In other words, politicians have been free to use FICA taxes to fund any government program they choose. And they violate no law by doing so. FICA taxes have NEVER been set aside to pay the future claims of retirees. The program is nothing more than a payroll tax on employees and a welfare program for its recipients. 

So what about the trust fund?

Currently the “trust fund” claims to hold assets worth about $2.8 trillion. Now, if these were marketable assets, they would be sufficient to fund the program’s deficits without raising the national debt. But the problem is they aren’t marketable. 

A Web Of Bad Economics
Whenever the Treasury sells bonds to the public, the buyer loans the government the par value of the bond ($1,000). In other words, real money changes hands.

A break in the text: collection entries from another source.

A KEGG organism pathway
Organism: Kitasatospora sp. CMC57 (Prokaryotes > Bacteria > Actinomycetota > Kitasatospora)
Only part of this genome's gene assignments is listed here.

Reactions:
- Acetoacetate <=> (R)-3-Hydroxybutanoate. (R)-3-Hydroxybutanoate + NAD+ <=> Acetoacetate + NADH + H+ (R01361, EC 1.1.1.30). Catalysed by 3-hydroxybutyrate dehydrogenase: KCMC57_up47910.
- 4-Aminobutanoate <=> Succinate semialdehyde. 4-Aminobutanoate + 2-Oxoglutarate <=> Succinate semialdehyde + L-Glutamate (R01648, EC 2.6.1.19). Catalysed by 4-aminobutyrate aminotransferase / (S)-3-amino-2-methylpropionate transaminase / 5-aminovalerate transaminase: gabT (KCMC57_up21820).
- Acetoacetate <=> Acetoacetyl-CoA. Succinyl-CoA + Acetoacetate <=> Succinate + Acetoacetyl-CoA (R00410, EC 2.8.3.5). Catalysed by 3-oxoacid CoA-transferase subunit A: KCMC57_up42450.
- Succinate <=> Fumarate. Quinone + Succinate <=> Hydroquinone + Fumarate (R02164, EC 1.3.5.1). Catalysed by succinate dehydrogenase flavoprotein subunit: sdhA (KCMC57_up39950).
- Pyruvate => Acetyl-CoA. Acetyl-CoA + Formate <=> CoA + Pyruvate (R00212, EC 2.3.1.54). Catalysed by formate C-acetyltransferase: pflB (KCMC57_up57210).
- Pyruvate => (S)-2-Acetolactate. (S)-2-Acetolactate + CO2 <=> 2 Pyruvate (R00226, EC 2.2.1.6). Catalysed by acetolactate synthase I/II/III large subunit: KCMC57_up23040; acetolactate synthase I/III small subunit: ilvN (KCMC57_up23030).
- (R)-Acetoin <=> (R,R)-Butane-2,3-diol. (R,R)-Butane-2,3-diol + NAD+ <=> (R)-Acetoin + NADH + H+ (R02946, EC 1.1.1.4). Catalysed by (R,R)-butanediol dehydrogenase / meso-butanediol dehydrogenase / diacetyl reductase: KCMC57_up07970.
- Diacetyl => (R)-Acetoin. (R)-Acetoin + NAD+ <=> Diacetyl + NADH + H+ (R02855, EC 1.1.1.303). Catalysed by (R,R)-butanediol dehydrogenase / meso-butanediol dehydrogenase / diacetyl reductase: KCMC57_up07970.
- Butanal => Butanoyl-CoA. Butanal + CoA + NAD+ <=> Butanoyl-CoA + NADH + H+ (R01172, EC 1.2.1.10). Catalysed by acetaldehyde dehydrogenase / alcohol dehydrogenase: adhE (KCMC57_up57200).
- Crotonoyl-CoA => Butanoyl-CoA. Butanoyl-CoA + NADP+ <=> Crotonoyl-CoA + NADPH + H+ (R09738, EC 1.3.1.86). Catalysed by crotonyl-CoA reductase: ccrA (KCMC57_up18170).
- meso-2,3-Butanediol <=> (S)-Acetoin. meso-2,3-Butanediol + NAD+ <=> (S)-Acetoin + NADH + H+ (R10504, EC 1.1.1.-). Catalysed by (R,R)-butanediol dehydrogenase / meso-butanediol dehydrogenase / diacetyl reductase: KCMC57_up07970.

The pathway described above: Butanoate metabolism - Kitasatospora sp. CMC57
KEGG pathway kic00650
Class: Metabolism > Carbohydrate metabolism
46. 14-methyl-3-oxo-pentadecanoyl-ACP:NADP+ oxidoreductase, EC 1.1.1.0
   H+ + NADPH + 14-methyl-3-oxo-pentadecanoyl-ACP ⇌ NADP + 14-methyl-3-hydroxy-pentadecanoyl-ACP  (cytoplasm)
   Genes: kb|g.236171.CDS.992 or kb|g.236171.CDS.415 or kb|g.236171.CDS.215 or kb|g.236171.CDS.995 or kb|g.236171.CDS.419 or kb|g.236171.CDS.785

47. 4-methyl-trans-pent-2-enoyl-ACP:NAD+ oxidoreductase (A-specific), EC 1.3.1.0
   H+ + NADH + 4-methyl-trans-pent-2-enoyl-ACP → NAD + 4-methyl-pentanoyl-ACP  (cytoplasm)
   Genes: kb|g.236171.CDS.786

48. 6-methyl-trans-hept-2-enoyl-ACP:NAD+ oxidoreductase (A-specific), EC 1.3.1.0
   H+ + NADH + 6-methyl-trans-hept-2-enoyl-ACP → NAD + 6-methyl-heptanoyl-ACP  (cytoplasm)
   Genes: kb|g.236171.CDS.786

49. 8-methyl-trans-dec-2-enoyl-ACP:NAD+ oxidoreductase (A-specific), EC 1.3.1.0
   H+ + NADH + 8-methyl-trans-dec-2-enoyl-ACP → NAD + 8-methyl-decanoyl-ACP  (cytoplasm)
   Genes: kb|g.236171.CDS.786

50. 4-methyl-3-oxo-pentanoyl-ACP:NADP+ oxidoreductase, EC 1.1.1.0
   H+ + NADPH + 4-methyl-3-oxo-pentanoyl-ACP ⇌ NADP + 4-methyl-3-hydroxy-pentanoyl-ACP  (cytoplasm)
   Genes: kb|g.236171.CDS.992 or kb|g.236171.CDS.415 or kb|g.236171.CDS.215 or kb|g.236171.CDS.995 or kb|g.236171.CDS.419 or kb|g.236171.CDS.785

51. Hexanoyl-[acyl-carrier protein]:malonyl-CoA, EC 1.3.1.9, 2.3.1.86
   NAD + Hexanoyl-ACP → H+ + NADH + (2E)-Hexenoyl-[acp]  (cytoplasm)
   Genes: kb|g.236171.CDS.786

52. 5-methyl-trans-hex-2-enoyl-ACP:NAD+ oxidoreductase (A-specific), EC 1.3.1.0
   H+ + NADH + 5-methyl-trans-hex-2-enoyl-ACP → NAD + 5-methyl-hexanoyl-ACP  (cytoplasm)
   Genes: kb|g.236171.CDS.786

53. (3R)-3-Hydroxybutanoyl-[acyl-carrier protein]:NADP+ oxidoreductase, EC 1.1.1.100, 2.3.1.85, 2.3.1.86
   NADP + (R)-3-Hydroxybutanoyl-[acyl-carrier protein] ⇌ H+ + NADPH + Acetoacetyl-ACP  (cytoplasm)
   Genes: kb|g.236171.CDS.992 or kb|g.236171.CDS.415 or kb|g.236171.CDS.215 or kb|g.236171.CDS.995 or kb|g.236171.CDS.419 or kb|g.236171.CDS.785

54. 13-methyl-3-oxo-tetra-decanoyl-ACP:NADP+ oxidoreductase, EC 1.1.1.0
   H+ + NADPH + 13-methyl-3-oxo-tetra-decanoyl-ACP ⇌ NADP + 13-methyl-3-hydroxy-tetra-decanoyl-ACP  (cytoplasm)
   Genes: kb|g.236171.CDS.992 or kb|g.236171.CDS.415 or kb|g.236171.CDS.215 or kb|g.236171.CDS.995 or kb|g.236171.CDS.419 or kb|g.236171.CDS.785

55. (3R)-3-Hydroxydecanoyl-[acyl-carrier-protein]:NADP+ oxidoreductase, EC 1.1.1.100, 2.3.1.85, 2.3.1.86
   NADP + (R)-3-Hydroxydecanoyl-[acyl-carrier protein] ⇌ H+ + NADPH + 3-oxodecanoyl-acp  (cytoplasm)
   Genes: kb|g.236171.CDS.992 or kb|g.236171.CDS.415 or kb|g.236171.CDS.215 or kb|g.236171.CDS.995 or kb|g.236171.CDS.419 or kb|g.236171.CDS.785

56. 11-methyl-trans-dodec-2-enoyl-ACP:NAD+ oxidoreductase (A-specific), EC 1.3.1.0
   H+ + NADH + 11-methyl-trans-dodec-2-enoyl-ACP → NAD + 11-methyl-dodecanoyl-ACP  (cytoplasm)
   Genes: kb|g.236171.CDS.786

57. 8-methyl-trans-non-2-enoyl-ACP:NAD+ oxidoreductase (A-specific), EC 1.3.1.0
   H+ + NADH + 8-methyl-trans-non-2-enoyl-ACP → NAD + 8-methyl-nonanoyl-ACP  (cytoplasm)
   Genes: kb|g.236171.CDS.786

58. 4-methyl-3-oxo-hexanoyl-ACP:NADP+ oxidoreductase, EC 1.1.1.0
   H+ + NADPH + 4-methyl-3-oxo-hexanoyl-ACP ⇌ NADP + 4-methyl-3-hydroxy-hexanoyl-ACP  (cytoplasm)
   Genes: kb|g.236171.CDS.992 or kb|g.236171.CDS.415 or kb|g.236171.CDS.215 or kb|g.236171.CDS.995 or kb|g.236171.CDS.419 or kb|g.236171.CDS.785

59. 14-methyl-trans-hexa-dec-2-enoyl-ACP:NAD+ oxidoreductase (A-specific), EC 1.3.1.0
   H+ + NADH + 14-methyl-trans-hexa-dec-2-enoyl-ACP → NAD + 14-methyl-hexa-decanoyl-ACP  (cytoplasm)
   Genes: kb|g.236171.CDS.786

60. 6-methyl-3-oxo-heptanoyl-ACP:NADP+ oxidoreductase, EC 1.1.1.0
   H+ + NADPH + 6-methyl-3-oxo-heptanoyl-ACP ⇌ NADP + 6-methyl-3-hydroxy-heptanoyl-ACP  (cytoplasm)
   Genes: kb|g.236171.CDS.992 or kb|g.236171.CDS.415 or kb|g.236171.CDS.215 or kb|g.236171.CDS.995 or kb|g.236171.CDS.419 or kb|g.236171.CDS.785

61. 15-methyl-3-oxo-hexa-decanoyl-ACP:NADP+ oxidoreductase, EC 1.1.1.0
   H+ + NADPH + 15-methyl-3-oxo-hexa-decanoyl-ACP ⇌ NADP + 15-methyl-3-hydroxy-hexa-decanoyl-ACP  (cytoplasm)
   Genes: kb|g.236171.CDS.992 or kb|g.236171.CDS.415 or kb|g.236171.CDS.215 or kb|g.236171.CDS.995 or kb|g.236171.CDS.419 or kb|g.236171.CDS.785

62. Decanoyl-[acyl-carrier protein]:malonyl-CoA, EC 1.3.1.9, 2.3.1.86
   NAD + Decanoyl-ACP → H+ + NADH + (2E)-Decenoyl-[acp]  (cytoplasm)
   Genes: kb|g.236171.CDS.786

63. 14-methyl-trans-pentadec-2-enoyl-ACP:NAD+ oxidoreductase (A-specific), EC 1.3.1.0
   H+ + NADH + 14-methyl-trans-pentadec-2-enoyl-ACP → NAD + 14-methyl-pentadecanoyl-ACP  (cytoplasm)
   Genes: kb|g.236171.CDS.786

64. 7-methyl-3-oxo-octanoyl-ACP:NADP+ oxidoreductase, EC 1.1.1.0
   H+ + NADPH + 7-methyl-3-oxo-octanoyl-ACP ⇌ NADP + 7-methyl-3-hydroxy-octanoyl-ACP  (cytoplasm)
   Genes: kb|g.236171.CDS.992 or kb|g.236171.CDS.415 or kb|g.236171.CDS.215 or kb|g.236171.CDS.995 or kb|g.236171.CDS.419 or kb|g.236171.CDS.785

65. 14-methyl-3-oxo-hexa-decanoyl-ACP:NADP+ oxidoreductase, EC 1.1.1.0
   H+ + NADPH + 14-methyl-3-oxo-hexa-decanoyl-ACP ⇌ NADP + 14-methyl-3-hydroxy-hexa-decanoyl-ACP  (cytoplasm)
   Genes: kb|g.236171.CDS.992 or kb|g.236171.CDS.415 or kb|g.236171.CDS.215 or kb|g.236171.CDS.995 or kb|g.236171.CDS.419 or kb|g.236171.CDS.785

Genes: kb|g.236171.CDS.833, kb|g.236171.CDS.992, kb|g.236171.CDS.415, kb|g.236171.CDS.215, kb|g.236171.CDS.995, kb|g.236171.CDS.419, kb|g.236171.CDS.785, kb|g.236171.CDS.786

Subsystem: mycolic acid synthesis|Fatty Acid Biosynthesis FASII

Now, in exchange for providing this money to the government, the buyer is entitled to receive semi-annual interest payments based on the coupon of the bond. So, if a buyer loans the government $1,000 at a coupon rate of 3% for 10-years, the buyer will receive two payments of $15 each year for the next ten years. 

Of course, once the bond matures, the buyer receives the last payment of $15 in addition to the return of the original $1,000 loan amount (principal). 

Unfortunately, the last time the government used marketable bonds for Social Security was 1980. Since then the Treasury has issued non-marketable bonds.

A non-marketable bond is a security the Treasury sells to itself. But there’s no exchange of money to make the loan. In other words, the Treasury doesn’t receive the par value of the loan ($1,000) from the Social Security administration. Nevertheless, the Treasury obligates itself to pay the principal and semi-annual interest payments to the Social Security administration. In economic terms, we say these bonds are unfunded. 

At present, the total unfunded liabilities of social security are $12.5 trillion, according to the most recent Trustee report. But since the $2.8 trillion trust fund itself is also unfunded, the actual unfunded liabilities of social security grew to $15.3 trillion in 2016.

That’s a nearly 13% increase over the 2015 numbers. Worse, that amount will grow exponentially as the last of the Baby Boomers hit retirement. So where will the Treasury get the money for future benefits?

The government will have to do what it does best. Beg, borrow, and steal. Mostly borrow. But at some point, the debt-to-GDP level will be such that no intelligent investor (or government, like China) will even consider buying our bonds. The risk will be too high, not to mention the interest rate to find suckers dumb enough to buy them. 

When that happens, the whole system comes crashing down. 

What does it all mean for those born after 1970? If you have any desire to live out your golden years with dignity, you’ll need to take your retirement planning into your own hands. Your future absolutely depends on it.